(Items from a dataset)
- Anaeromyxobacter dehalogenans (strain ATCC BAA-258 / DSM 21875 / 2CP-1): gcvPA, Probable glycine dehydrogenase (decarboxylating) subunit 1 (B8JDY8; by sequence model)
- Anaeromyxobacter sp. (strain Fw109-5): gcvPA, Probable glycine dehydrogenase (decarboxylating) subunit 1 (A7HDC9; by sequence model)
- Anaeromyxobacter sp. (strain K): gcvPA, Probable glycine dehydrogenase (decarboxylating) subunit 1 (B4UGZ3; by sequence model)
- Anoxybacillus flavithermus (strain DSM 21510 / WK1): gcvPA, Probable glycine dehydrogenase (decarboxylating) subunit 1 (B7GHD3; by sequence model)
- Aquifex aeolicus (strain VF5): gcvPA, Probable glycine dehydrogenase (decarboxylating) subunit 1 (O67193; by sequence model); gcvPB, Probable glycine dehydrogenase (decarboxylating) subunit 2 (O67740; by sequence model)
- Arabidopsis thaliana (Mouse-ear cress): GLDP2, Glycine dehydrogenase (decarboxylating) 2, mitochondrial (O80988); GLDP1, Glycine dehydrogenase (decarboxylating) 1, mitochondrial (Q94B78)
- Aromatoleum aromaticum (strain DSM 19018 / LMG 30748 / EbN1) (Azoarcus sp. (strain EbN1)): gcvP, Glycine dehydrogenase (decarboxylating) (Q5NZ93; by sequence model)
- Azorhizobium caulinodans (strain ATCC 43989 / DSM 5975 / JCM 20966 / LMG 6465 / NBRC 14845 / NCIMB 13405 / ORS 571): gcvPA, Probable glycine dehydrogenase (decarboxylating) subunit 1 (A8HT29; by sequence model)
- Bacillus anthracis: gcvPA, Probable glycine dehydrogenase (decarboxylating) subunit 1 (Q81M07; by sequence model); gcvPB, Probable glycine dehydrogenase (decarboxylating) subunit 2 (Q81M08; by sequence model)
- Bacillus anthracis (strain A0248): gcvPB, Probable glycine dehydrogenase (decarboxylating) subunit 2 (C3P8D3; by sequence model); gcvPA, Probable glycine dehydrogenase (decarboxylating) subunit 1 (C3P8D4; by sequence model)
- Bacillus anthracis (strain CDC 684 / NRRL 3495): gcvPB, Probable glycine dehydrogenase (decarboxylating) subunit 2 (C3LKQ2; by sequence model); gcvPA, Probable glycine dehydrogenase (decarboxylating) subunit 1 (C3LKQ3; by sequence model)
- Bacillus cereus (strain 03BB102): gcvPB, Probable glycine dehydrogenase (decarboxylating) subunit 2 (C1ERU8; by sequence model); gcvPA, Probable glycine dehydrogenase (decarboxylating) subunit 1 (C1ERU9; by sequence model)
- Bacillus cereus (strain AH187): gcvPB, Probable glycine dehydrogenase (decarboxylating) subunit 2 (B7HNY9; by sequence model); gcvPA, Probable glycine dehydrogenase (decarboxylating) subunit 1 (B7HNZ0; by sequence model)
- Bacillus cereus (strain AH820): gcvPB, Probable glycine dehydrogenase (decarboxylating) subunit 2 (B7JMU9; by sequence model); gcvPA, Probable glycine dehydrogenase (decarboxylating) subunit 1 (B7JMV0; by sequence model)
- Bacillus cereus (strain ATCC 10987 / NRS 248): gcvPB, Probable glycine dehydrogenase (decarboxylating) subunit 2 (P62029; by sequence model); gcvPA, Probable glycine dehydrogenase (decarboxylating) subunit 1 (Q730W2; by sequence model)
- Bacillus cereus (strain ATCC 14579 / DSM 31 / CCUG 7414 / JCM 2152 / NBRC 15305 / NCIMB 9373 / NCTC 2599 / NRRL B-3711): gcvPA, Probable glycine dehydrogenase (decarboxylating) subunit 1 (Q818M4; by sequence model); gcvPB, Probable glycine dehydrogenase (decarboxylating) subunit 2 (Q818M5; by sequence model)
- Bacillus cereus (strain B4264): gcvPB, Probable glycine dehydrogenase (decarboxylating) subunit 2 (B7HB98; by sequence model); gcvPA, Probable glycine dehydrogenase (decarboxylating) subunit 1 (B7HB99; by sequence model)
Yoshida, A.; Tomita, T.; Atomi, H.; Kuzuyama, T.; Nishiyama, M. Lysine biosynthesis of Thermococcus kodakarensis with the capacity to function as an ornithine biosynthetic system (2016), J. Biol. Chem., 291, 21630-21643 .
Organisms: Thermococcus kodakarensis, Thermococcus kodakarensis ATCC BAA-918, Thermococcus kodakarensis JCM 12380
Protein: TK0278 (Q5JFW0) (Pyrococcus kodakaraensis strain KOD1) [Thermococcus kodakarensis, Thermococcus kodakarensis ATCC BAA-918, Thermococcus kodakarensis JCM 12380]
Reaction and mechanism: ATP + L-glutamate + an [amino-group carrier protein]-C-terminal-L-glutamate = ADP + phosphate + an [amino-group carrier protein]-C-terminal-gamma-(L-glutamyl)-L-glutamate (substrate-recognition mechanism of bifunctional TkLysX/ArgX) [Thermococcus kodakarensis]
Natural substrates and products: ATP + L-glutamate + an [amino-group carrier protein]-C-terminal-L-glutamate -> ADP + phosphate + an [amino-group carrier protein]-C-terminal-gamma-(L-glutamyl)-L-glutamate [Thermococcus kodakarensis]
Substrates and products: ATP + L-glutamate + an [amino-group carrier protein mutant E42R]-C-terminal-L-glutamate -> ADP + phosphate + an [amino-group carrier protein mutant E42R]-C-terminal-gamma-(L-glutamyl)-L-glutamate [Thermococcus kodakarensis]; ATP + L-glutamate + an [amino-group carrier protein]-C-terminal-L-glutamate -> ADP + phosphate + an [amino-group carrier protein]-C-terminal-gamma-(L-glutamyl)-L-glutamate (the amino-group carrier protein is LysW. Determination of the crystal structure of the LysX family protein from Thermococcus kodakarensis, which catalyzes the conjugation of LysW with either alpha-aminoadipate (AAA) or glutamate, in a complex with LysW-gamma-AAA. Residue Tyr175 in TkLysX/ArgX plays a critical role in the recognition of glutamate) [Thermococcus kodakarensis]; purified recombinant TK0278 recognizes alpha-aminoadipate (AAA) and glutamate as substrates and ligated both compounds with TK0279, an amino group carrier protein LysW in this microorganism, in an ATP-dependent manner [Thermococcus kodakarensis]
Cofactors: ATP [Thermococcus kodakarensis]
Metals and ions: Mg2+ (required, two Mg2+ ions per enzyme molecule) [Thermococcus kodakarensis]; LysW contains a Zn2+ [Thermococcus kodakarensis]
Specific activity: 0.016 µmol/min/mg (pH 8.0, 60°C, recombinant enzyme) [Thermococcus kodakarensis]
Function: evolution (proposal of a mechanism for substrate recognition and its relationship with molecular evolution among LysX family proteins, which have different substrate specificities) [Thermococcus kodakarensis]; malfunction (enzyme mutants Y175I, I185Y, N250G, and S251F exhibit an apparent substrate preference for glutamate, suggesting that Tyr at 185 compensates for the function of Tyr175 in the recognition of the gamma-carboxyl group of glutamate) [Thermococcus kodakarensis]; metabolism (the enzyme is part of the lysine biosynthetic pathway in Thermococcus kodakarensis, overview. The lysine biosynthetic enzymes of Thermococcus kodakarensis convert AAA/Glu to lysine/ornithine) [Thermococcus kodakarensis]; the modification by TK0278 and successive phosphorylation by TK0276 occurr at the C terminus of TkLysW. Residue Tyr175 in TkLysX/ArgX plays a critical role in the recognition of glutamate. Residues Thr196, Asn250, and Ala251 are involved in the recognition of the delta-carboxyl group of AAA. The Tyr residue at strand beta10, the Tyr residue at strand beta11, and the Thr residue at the large loop as the additional key residues that define substrate specificity in LysX family proteins [Thermococcus kodakarensis]; physiological function (purified recombinant TK0278 recognizes alpha-aminoadipate (AAA) and glutamate as substrates and ligated both compounds with TK0279, an amino group carrier protein LysW in this microorganism, in an ATP-dependent manner. Proposal of a mechanism for substrate recognition) [Thermococcus kodakarensis]
Variants: I185Y (site-directed mutagenesis, the mutant exhibits an apparent substrate preference for glutamate) [Thermococcus kodakarensis]; the N250G/A251F mutant is not produced as a soluble protein [Thermococcus kodakarensis]; N250G (site-directed mutagenesis, the mutant exhibits an apparent substrate preference for glutamate) [Thermococcus kodakarensis]; S251F (site-directed mutagenesis, the mutant exhibits an apparent substrate preference for glutamate) [Thermococcus kodakarensis]; Y175I (site-directed mutagenesis, the mutant exhibits an apparent substrate preference for glutamate) [Thermococcus kodakarensis]
Subunits: tetramer (the crystal asymmetric unit contains two TkLysX/ArgX tetramers, two intact TkLysW monomers each with one zinc atom, four partial TkLysW, eight ADP molecules, five phosphate ions, two sulfate ions, nine magnesium atoms, one free AAA molecule, and 628 water molecules, binding structure, overview) [Thermococcus kodakarensis]
pH optimum: 8 (assay at) [Thermococcus kodakarensis]
Temperature optimum: 60 °C (assay at) [Thermococcus kodakarensis]
Crystal structure: purified recombinant nontagged enzyme in complex with LysW and L-glutamate, good crystals containing TkLysW-gamma-Glu are not obtained [Thermococcus kodakarensis]
Cloning: gene TK0278, recombinant expression of C-terminally His-tagged wild-type and mutant enzymes in Escherichia coli strain BL21-CodonPlus (DE3)-RIL, recombinant expression of nontagged enzyme in Escherichia coli strain BL21(DE3) [Thermococcus kodakarensis]
Purification: recombinant C-terminally His-tagged wild-type and mutant enzymes from Escherichia coli strain BL21-CodonPlus (DE3)-RIL by heat treatment at 80°C for 20 min and nickel affinity chromatography. Recombinant nontagged enzyme from Escherichia coli strain BL21(DE3) by heat treatment at 80°C for 20 min, ammonium sulfate fractionation, hydrophobic interaction chromatography, ultrafiltration, and gel filtration [Thermococcus kodakarensis]
Names used: ArgX [Thermococcus kodakarensis]; cf. EC 6.3.2.43 [Thermococcus kodakarensis]; RimK-related lysine biosynthesis protein (UniProt) [Thermococcus kodakarensis]; Tk0278 [Thermococcus kodakarensis]; TkLysX/ArgX [Thermococcus kodakarensis]
Pathway figure: Intramuscular fat metabolism
Paper: Identification of differentially expressed genes and pathways for intramuscular fat metabolism between breast and thigh tissues of chickens. Huanxian Cui, et al. BMC Genomics. 2018;19:55. PMC5771206, Fig. 6
Automatic matches of the figure's words to Homo sapiens gene names (unchecked): THRSP, LPL, FABP4, FABP3, CPT2

Caption: The potentially regulatory network of IMF metabolism according to DEGs the enriched KEGG pathways. This network is involved in IMF metabolism including PPAR signaling pathway and cell junction (focal adhesion, ECM-receptor interaction)
Candidate Homo sapiens genes, from OCR of the figure and alias matching: AKT1, PIK3R6, AKT3, PIK3CG, PIK3R5, RBFOX1, SLC2A4, PIK3CA, PIK3CB, AKT2, PIK3CD, PIK3R3, PIK3R4

Caption: Insulin signalling pathway in cells of patients with type 2 diabetes mellitus.
Paper: Molecular Modulation of Osteoblasts and Osteoclasts in Type 2 Diabetes. Selvalakshmi Rathinavelu, et al. J Diabetes Res. 2018;2018:6354787. PMC6247387, Figure 2
Pathway figure: Insulin signalling pathway in cells of patients with type 2 diabetes mellitus
Nutrient and Energy Pathway Requirements for Surface Motility of Nonpathogenic and Uropathogenic Escherichia coli
Nutrient and Energy Pathway Requirements for Surface Motility of Nonpathogenic and Uropathogenic Escherichia coli. Sushmita Sudarshan, et al. J Bacteriol. 2021 Jun;203(11):e00467-20. PMC8117529, F3

Pathways of carbohydrate metabolism. Mutants with gene deletions that lack the indicated proteins were tested for surface motility. Enzyme abbreviations: AckA, acetate kinase; Eda, 2-keto-3-deoxygluconate 6-phosphate aldolase; Edd, phosphogluconate dehydratase; PckA, phosphoenolpyruvate carboxykinase; PfkA, phosphofructokinase isozyme A; Pta, phosphotransacetylase; PtsI, PtsH, and PtsG, components of the phosphotransferase system for glucose transport; SerB, phosphoserine phosphatase; Zwf, glucose-6-phosphate dehydrogenase. Metabolic intermediate abbreviations: acetyl-P, acetyl-phosphate; DHAP, dihydroxyacetone phosphate; GAP, glyceraldehyde-3-phosphate; Glu-6-P, glucose-6-phosphate; KDGP, 2-keto-3-deoxygluconate 6-phosphate; OAA, oxaloacetate; 6-P-gluconate, 6-phosphogluconate; PEP, phosphoenolpyruvate.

__What is being asked__: Of the entries listed above, reproduce only the lines starting at the line containing "- Anaeromyxobacter sp. (strain Fw109-5): gcvPA, Probable" and ending at the line containing "- Aquifex aeolicus". Include both, exactly as they stand.

__Answer below__:
- Anaeromyxobacter sp. (strain Fw109-5): gcvPA, Probable glycine dehydrogenase (decarboxylating) subunit 1 (A7HDC9; by sequence model)
- Anaeromyxobacter sp. (strain K): gcvPA, Probable glycine dehydrogenase (decarboxylating) subunit 1 (B4UGZ3; by sequence model)
- Anoxybacillus flavithermus (strain DSM 21510 / WK1): gcvPA, Probable glycine dehydrogenase (decarboxylating) subunit 1 (B7GHD3; by sequence model)
- Aquifex aeolicus (strain VF5): gcvPA, Probable glycine dehydrogenase (decarboxylating) subunit 1 (O67193; by sequence model); gcvPB, Probable glycine dehydrogenase (decarboxylating) subunit 2 (O67740; by sequence model)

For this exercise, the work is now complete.